** Opening Provided records block **
# Pentose and glucuronate interconversions - Spongiibacter taiwanensis
KEGG pathway staw00040
Organism: Spongiibacter taiwanensis (Prokaryotes > Bacteria > other Gammaproteobacteria > Spongiibacter)
Only part of this genome's gene assignments is listed here.
Class: Metabolism > Carbohydrate metabolism

## Glucuronate degradation, glucuronate => pyruvate + glyceraldehyde-3P (module M00061, partly present)
Step 1: D-Glucuronate <=> D-Fructuronate (R01482, EC 5.3.1.12). Catalysed by glucuronate isomerase: uxaC (NCG89_03490).
Step 2: D-Fructuronate <=> D-Mannonate. D-Mannonate + NAD+ <=> D-Fructuronate + NADH + H+ (R02454, EC 1.1.1.57). Catalysed by fructuronate reductase: NCG89_03495.
Step 3: D-Mannonate <=> 2-Dehydro-3-deoxy-D-gluconate. D-Mannonate <=> 2-Dehydro-3-deoxy-D-gluconate + H2O (R05606, EC 4.2.1.8). Catalysed by mannonate dehydratase: NCG89_03485.
Step 4: 2-Dehydro-3-deoxy-D-gluconate <=> 2-Dehydro-3-deoxy-6-phospho-D-gluconate. Reaction R01541. No gene of this genome is placed on this step.
Step 5: 2-Dehydro-3-deoxy-6-phospho-D-gluconate <=> Pyruvate + D-Glyceraldehyde 3-phosphate. 2-Dehydro-3-deoxy-6-phospho-D-gluconate <=> D-Glyceraldehyde 3-phosphate + Pyruvate (R05605, EC 4.1.2.14). Catalysed by 2-dehydro-3-deoxyphosphogluconate aldolase / (4S)-4-hydroxy-2-oxoglutarate aldolase: eda (NCG89_03610).

## Further reactions
* UDP-glucose <=> UDP-glucuronate. UDP-glucose + H2O + 2 NAD+ <=> UDP-glucuronate + 2 NADH + 2 H+ (R00286, EC 1.1.1.22). Catalysed by UDPglucose 6-dehydrogenase: NCG89_11515.
* D-Glucose 1-phosphate => UDP-glucose. UTP + D-Glucose 1-phosphate <=> Diphosphate + UDP-glucose (R00289, EC 2.7.7.9). Catalysed by UTP--glucose-1-phosphate uridylyltransferase: galU (NCG89_07405).
* D-Galacturonate <=> D-Tagaturonate (R01983, EC 5.3.1.12). Catalysed by glucuronate isomerase: uxaC.
* D-Ribulose 5-phosphate <=> D-Xylulose 5-phosphate (R01529, EC 5.1.3.1). Catalysed by ribulose-phosphate 3-epimerase: rpe (NCG89_03685).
** Closing Provided records block **
Problem requirements: Retype each entry exactly, missing none.

Answer space:
# Pentose and glucuronate interconversions - Spongiibacter taiwanensis
KEGG pathway staw00040
Organism: Spongiibacter taiwanensis (Prokaryotes > Bacteria > other Gammaproteobacteria > Spongiibacter)
Only part of this genome's gene assignments is listed here.
Class: Metabolism > Carbohydrate metabolism

## Glucuronate degradation, glucuronate => pyruvate + glyceraldehyde-3P (module M00061, partly present)
Step 1: D-Glucuronate <=> D-Fructuronate (R01482, EC 5.3.1.12). Catalysed by glucuronate isomerase: uxaC (NCG89_03490).
Step 2: D-Fructuronate <=> D-Mannonate. D-Mannonate + NAD+ <=> D-Fructuronate + NADH + H+ (R02454, EC 1.1.1.57). Catalysed by fructuronate reductase: NCG89_03495.
Step 3: D-Mannonate <=> 2-Dehydro-3-deoxy-D-gluconate. D-Mannonate <=> 2-Dehydro-3-deoxy-D-gluconate + H2O (R05606, EC 4.2.1.8). Catalysed by mannonate dehydratase: NCG89_03485.
Step 4: 2-Dehydro-3-deoxy-D-gluconate <=> 2-Dehydro-3-deoxy-6-phospho-D-gluconate. Reaction R01541. No gene of this genome is placed on this step.
Step 5: 2-Dehydro-3-deoxy-6-phospho-D-gluconate <=> Pyruvate + D-Glyceraldehyde 3-phosphate. 2-Dehydro-3-deoxy-6-phospho-D-gluconate <=> D-Glyceraldehyde 3-phosphate + Pyruvate (R05605, EC 4.1.2.14). Catalysed by 2-dehydro-3-deoxyphosphogluconate aldolase / (4S)-4-hydroxy-2-oxoglutarate aldolase: eda (NCG89_03610).

## Further reactions
* UDP-glucose <=> UDP-glucuronate. UDP-glucose + H2O + 2 NAD+ <=> UDP-glucuronate + 2 NADH + 2 H+ (R00286, EC 1.1.1.22). Catalysed by UDPglucose 6-dehydrogenase: NCG89_11515.
* D-Glucose 1-phosphate => UDP-glucose. UTP + D-Glucose 1-phosphate <=> Diphosphate + UDP-glucose (R00289, EC 2.7.7.9). Catalysed by UTP--glucose-1-phosphate uridylyltransferase: galU (NCG89_07405).
* D-Galacturonate <=> D-Tagaturonate (R01983, EC 5.3.1.12). Catalysed by glucuronate isomerase: uxaC.
* D-Ribulose 5-phosphate <=> D-Xylulose 5-phosphate (R01529, EC 5.1.3.1). Catalysed by ribulose-phosphate 3-epimerase: rpe (NCG89_03685).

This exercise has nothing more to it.